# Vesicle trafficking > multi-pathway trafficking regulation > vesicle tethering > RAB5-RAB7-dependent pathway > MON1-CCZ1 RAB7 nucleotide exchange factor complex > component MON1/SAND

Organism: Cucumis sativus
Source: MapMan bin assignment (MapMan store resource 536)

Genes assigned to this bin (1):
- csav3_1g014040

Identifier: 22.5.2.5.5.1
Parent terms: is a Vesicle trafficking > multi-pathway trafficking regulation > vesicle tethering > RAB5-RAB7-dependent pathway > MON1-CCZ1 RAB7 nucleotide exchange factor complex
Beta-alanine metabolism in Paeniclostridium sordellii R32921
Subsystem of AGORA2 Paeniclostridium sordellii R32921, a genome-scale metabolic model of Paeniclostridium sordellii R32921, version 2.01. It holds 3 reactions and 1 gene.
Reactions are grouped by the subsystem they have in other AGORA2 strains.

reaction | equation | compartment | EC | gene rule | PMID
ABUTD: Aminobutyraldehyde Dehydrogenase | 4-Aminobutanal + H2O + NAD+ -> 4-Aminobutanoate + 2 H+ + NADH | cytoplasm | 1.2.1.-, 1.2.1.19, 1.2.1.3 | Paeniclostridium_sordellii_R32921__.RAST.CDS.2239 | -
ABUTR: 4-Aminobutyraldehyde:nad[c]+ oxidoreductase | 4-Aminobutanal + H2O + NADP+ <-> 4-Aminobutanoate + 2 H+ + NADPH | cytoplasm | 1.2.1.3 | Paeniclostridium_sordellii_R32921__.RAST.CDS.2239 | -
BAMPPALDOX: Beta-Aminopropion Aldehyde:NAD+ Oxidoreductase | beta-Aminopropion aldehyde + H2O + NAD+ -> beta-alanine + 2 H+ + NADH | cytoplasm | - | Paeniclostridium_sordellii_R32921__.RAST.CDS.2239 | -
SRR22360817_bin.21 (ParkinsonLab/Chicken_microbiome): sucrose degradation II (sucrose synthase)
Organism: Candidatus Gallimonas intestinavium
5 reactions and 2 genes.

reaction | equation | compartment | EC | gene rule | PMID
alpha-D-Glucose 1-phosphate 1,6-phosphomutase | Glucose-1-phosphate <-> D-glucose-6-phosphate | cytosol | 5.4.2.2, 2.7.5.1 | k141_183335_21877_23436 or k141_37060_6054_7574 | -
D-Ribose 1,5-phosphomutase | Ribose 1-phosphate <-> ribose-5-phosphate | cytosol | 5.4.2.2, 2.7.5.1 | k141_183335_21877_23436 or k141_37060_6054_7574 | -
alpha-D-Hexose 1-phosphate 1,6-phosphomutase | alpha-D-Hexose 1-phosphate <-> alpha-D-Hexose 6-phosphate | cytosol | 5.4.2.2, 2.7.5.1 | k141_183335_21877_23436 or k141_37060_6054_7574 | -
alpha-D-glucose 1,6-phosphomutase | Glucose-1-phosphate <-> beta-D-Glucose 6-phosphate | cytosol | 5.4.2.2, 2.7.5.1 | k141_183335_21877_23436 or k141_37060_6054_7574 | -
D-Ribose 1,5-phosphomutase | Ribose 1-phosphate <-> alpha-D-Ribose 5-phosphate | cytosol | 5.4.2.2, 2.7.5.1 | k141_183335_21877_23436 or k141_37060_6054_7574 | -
----
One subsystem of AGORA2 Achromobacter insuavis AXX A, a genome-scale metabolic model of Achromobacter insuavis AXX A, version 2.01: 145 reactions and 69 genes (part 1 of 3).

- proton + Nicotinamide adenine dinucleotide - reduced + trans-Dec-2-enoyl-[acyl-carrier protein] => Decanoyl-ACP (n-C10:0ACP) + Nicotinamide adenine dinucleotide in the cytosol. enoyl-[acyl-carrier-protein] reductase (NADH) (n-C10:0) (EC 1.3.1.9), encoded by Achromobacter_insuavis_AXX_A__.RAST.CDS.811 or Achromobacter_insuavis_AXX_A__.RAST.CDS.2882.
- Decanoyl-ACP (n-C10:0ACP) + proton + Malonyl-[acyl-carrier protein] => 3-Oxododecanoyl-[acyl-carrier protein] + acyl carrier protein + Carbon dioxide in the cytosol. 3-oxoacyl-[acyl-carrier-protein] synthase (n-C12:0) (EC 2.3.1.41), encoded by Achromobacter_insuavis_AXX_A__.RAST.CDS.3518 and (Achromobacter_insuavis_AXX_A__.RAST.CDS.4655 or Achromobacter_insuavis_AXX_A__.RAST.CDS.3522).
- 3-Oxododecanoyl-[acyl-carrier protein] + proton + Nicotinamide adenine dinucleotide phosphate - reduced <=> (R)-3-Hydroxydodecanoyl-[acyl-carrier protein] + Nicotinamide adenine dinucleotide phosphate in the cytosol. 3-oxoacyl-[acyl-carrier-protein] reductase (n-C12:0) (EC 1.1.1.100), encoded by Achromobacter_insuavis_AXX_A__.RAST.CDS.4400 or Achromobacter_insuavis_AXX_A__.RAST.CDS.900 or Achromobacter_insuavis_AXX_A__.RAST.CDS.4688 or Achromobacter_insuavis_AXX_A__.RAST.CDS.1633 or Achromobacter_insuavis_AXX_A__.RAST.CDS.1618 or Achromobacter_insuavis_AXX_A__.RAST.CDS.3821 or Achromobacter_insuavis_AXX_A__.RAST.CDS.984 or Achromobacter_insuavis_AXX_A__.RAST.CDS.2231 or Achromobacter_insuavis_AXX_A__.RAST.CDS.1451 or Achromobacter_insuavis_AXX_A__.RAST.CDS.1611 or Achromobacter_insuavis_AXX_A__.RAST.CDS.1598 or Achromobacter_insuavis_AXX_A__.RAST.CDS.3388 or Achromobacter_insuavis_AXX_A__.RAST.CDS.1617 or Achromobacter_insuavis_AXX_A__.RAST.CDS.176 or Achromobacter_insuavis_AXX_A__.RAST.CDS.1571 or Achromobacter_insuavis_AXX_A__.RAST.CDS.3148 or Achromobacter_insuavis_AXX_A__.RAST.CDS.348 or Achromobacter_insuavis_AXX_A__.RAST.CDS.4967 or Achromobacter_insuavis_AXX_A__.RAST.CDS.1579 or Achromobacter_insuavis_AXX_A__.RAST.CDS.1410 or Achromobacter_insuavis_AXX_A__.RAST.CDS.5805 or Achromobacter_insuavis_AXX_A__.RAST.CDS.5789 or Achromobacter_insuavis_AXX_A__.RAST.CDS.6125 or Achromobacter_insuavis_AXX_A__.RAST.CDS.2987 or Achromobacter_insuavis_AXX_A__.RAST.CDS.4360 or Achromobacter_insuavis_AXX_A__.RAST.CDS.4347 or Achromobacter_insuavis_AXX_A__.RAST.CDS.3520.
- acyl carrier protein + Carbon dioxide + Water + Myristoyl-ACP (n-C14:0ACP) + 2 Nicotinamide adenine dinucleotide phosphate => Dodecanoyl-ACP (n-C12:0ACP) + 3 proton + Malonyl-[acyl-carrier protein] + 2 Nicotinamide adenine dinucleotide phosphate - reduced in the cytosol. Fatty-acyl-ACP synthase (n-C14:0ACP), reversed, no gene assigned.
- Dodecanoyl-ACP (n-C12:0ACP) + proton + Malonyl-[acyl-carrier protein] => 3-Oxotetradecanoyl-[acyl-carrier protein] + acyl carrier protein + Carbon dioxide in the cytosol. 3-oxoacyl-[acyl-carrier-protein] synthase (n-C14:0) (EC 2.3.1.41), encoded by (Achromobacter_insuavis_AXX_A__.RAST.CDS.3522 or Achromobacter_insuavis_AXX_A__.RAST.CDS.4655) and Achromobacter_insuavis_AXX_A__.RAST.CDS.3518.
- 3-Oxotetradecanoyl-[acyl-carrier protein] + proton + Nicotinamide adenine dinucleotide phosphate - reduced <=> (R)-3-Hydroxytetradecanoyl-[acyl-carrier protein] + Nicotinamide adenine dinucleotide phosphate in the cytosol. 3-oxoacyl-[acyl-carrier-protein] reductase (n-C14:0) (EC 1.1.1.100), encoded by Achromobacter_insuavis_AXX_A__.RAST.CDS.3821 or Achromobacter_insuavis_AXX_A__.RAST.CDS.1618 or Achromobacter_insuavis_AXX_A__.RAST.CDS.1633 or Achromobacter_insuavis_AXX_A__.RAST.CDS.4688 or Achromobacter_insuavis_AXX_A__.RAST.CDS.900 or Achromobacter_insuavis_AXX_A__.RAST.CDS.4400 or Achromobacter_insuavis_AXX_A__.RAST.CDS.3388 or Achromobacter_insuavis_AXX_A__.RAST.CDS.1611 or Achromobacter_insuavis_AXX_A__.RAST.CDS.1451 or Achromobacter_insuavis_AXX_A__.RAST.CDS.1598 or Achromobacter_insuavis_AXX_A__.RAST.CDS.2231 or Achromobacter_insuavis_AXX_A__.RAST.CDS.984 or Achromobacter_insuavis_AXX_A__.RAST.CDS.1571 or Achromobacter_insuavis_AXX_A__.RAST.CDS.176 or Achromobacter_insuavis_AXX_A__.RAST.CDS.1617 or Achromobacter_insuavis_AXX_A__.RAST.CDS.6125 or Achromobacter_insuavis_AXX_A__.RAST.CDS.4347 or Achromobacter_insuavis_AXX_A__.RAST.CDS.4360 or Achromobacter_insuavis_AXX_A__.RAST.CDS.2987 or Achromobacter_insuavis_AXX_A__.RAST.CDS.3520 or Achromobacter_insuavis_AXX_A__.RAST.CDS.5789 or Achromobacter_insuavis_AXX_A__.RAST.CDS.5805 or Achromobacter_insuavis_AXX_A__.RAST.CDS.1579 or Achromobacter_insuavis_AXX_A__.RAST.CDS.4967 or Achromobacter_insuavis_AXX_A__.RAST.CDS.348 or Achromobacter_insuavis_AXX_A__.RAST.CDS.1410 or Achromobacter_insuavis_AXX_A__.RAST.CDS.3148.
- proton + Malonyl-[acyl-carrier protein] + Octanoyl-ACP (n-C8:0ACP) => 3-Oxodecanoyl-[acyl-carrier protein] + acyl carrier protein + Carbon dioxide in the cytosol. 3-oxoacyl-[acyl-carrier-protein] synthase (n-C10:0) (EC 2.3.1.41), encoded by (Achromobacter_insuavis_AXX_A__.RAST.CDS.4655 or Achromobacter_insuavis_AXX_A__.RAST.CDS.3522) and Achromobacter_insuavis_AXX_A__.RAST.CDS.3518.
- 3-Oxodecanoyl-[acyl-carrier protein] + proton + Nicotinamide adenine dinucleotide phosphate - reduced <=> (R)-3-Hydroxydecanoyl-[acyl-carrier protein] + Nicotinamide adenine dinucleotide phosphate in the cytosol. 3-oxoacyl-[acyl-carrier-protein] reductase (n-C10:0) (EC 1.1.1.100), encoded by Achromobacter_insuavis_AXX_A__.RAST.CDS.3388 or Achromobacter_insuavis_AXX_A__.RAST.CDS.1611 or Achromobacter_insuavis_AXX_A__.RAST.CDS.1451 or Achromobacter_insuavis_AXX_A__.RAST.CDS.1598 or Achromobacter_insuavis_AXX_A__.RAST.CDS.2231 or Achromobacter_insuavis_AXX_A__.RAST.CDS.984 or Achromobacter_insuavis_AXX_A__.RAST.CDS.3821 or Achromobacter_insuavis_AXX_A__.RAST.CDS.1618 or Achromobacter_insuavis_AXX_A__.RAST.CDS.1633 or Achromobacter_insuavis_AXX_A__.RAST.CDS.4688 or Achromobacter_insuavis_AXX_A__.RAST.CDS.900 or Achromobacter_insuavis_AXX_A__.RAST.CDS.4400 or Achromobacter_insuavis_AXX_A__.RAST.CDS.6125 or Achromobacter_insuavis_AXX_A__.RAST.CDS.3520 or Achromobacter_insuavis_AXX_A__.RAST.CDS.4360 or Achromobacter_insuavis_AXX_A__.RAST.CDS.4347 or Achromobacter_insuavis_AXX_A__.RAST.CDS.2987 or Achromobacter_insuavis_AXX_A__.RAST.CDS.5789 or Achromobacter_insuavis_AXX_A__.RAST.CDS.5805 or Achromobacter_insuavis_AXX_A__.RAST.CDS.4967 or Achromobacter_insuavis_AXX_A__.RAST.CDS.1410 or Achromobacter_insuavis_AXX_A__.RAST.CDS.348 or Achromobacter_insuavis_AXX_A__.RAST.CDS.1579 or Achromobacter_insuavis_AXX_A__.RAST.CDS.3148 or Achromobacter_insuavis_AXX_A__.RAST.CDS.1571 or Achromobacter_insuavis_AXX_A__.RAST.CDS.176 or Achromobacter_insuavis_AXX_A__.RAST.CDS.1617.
----
WORK REQUIRED: Where the listing above reaches the line that contains "alpha-D-Hexose 1-phosphate 1,6-phosphomutase", start retyping, and finish with the line that contains "alpha-D-glucose 1,6-phosphomutase |"; reproduce those lines exactly and no others.

ANSWER SECTION:
alpha-D-Hexose 1-phosphate 1,6-phosphomutase | alpha-D-Hexose 1-phosphate <-> alpha-D-Hexose 6-phosphate | cytosol | 5.4.2.2, 2.7.5.1 | k141_183335_21877_23436 or k141_37060_6054_7574 | -
alpha-D-glucose 1,6-phosphomutase | Glucose-1-phosphate <-> beta-D-Glucose 6-phosphate | cytosol | 5.4.2.2, 2.7.5.1 | k141_183335_21877_23436 or k141_37060_6054_7574 | -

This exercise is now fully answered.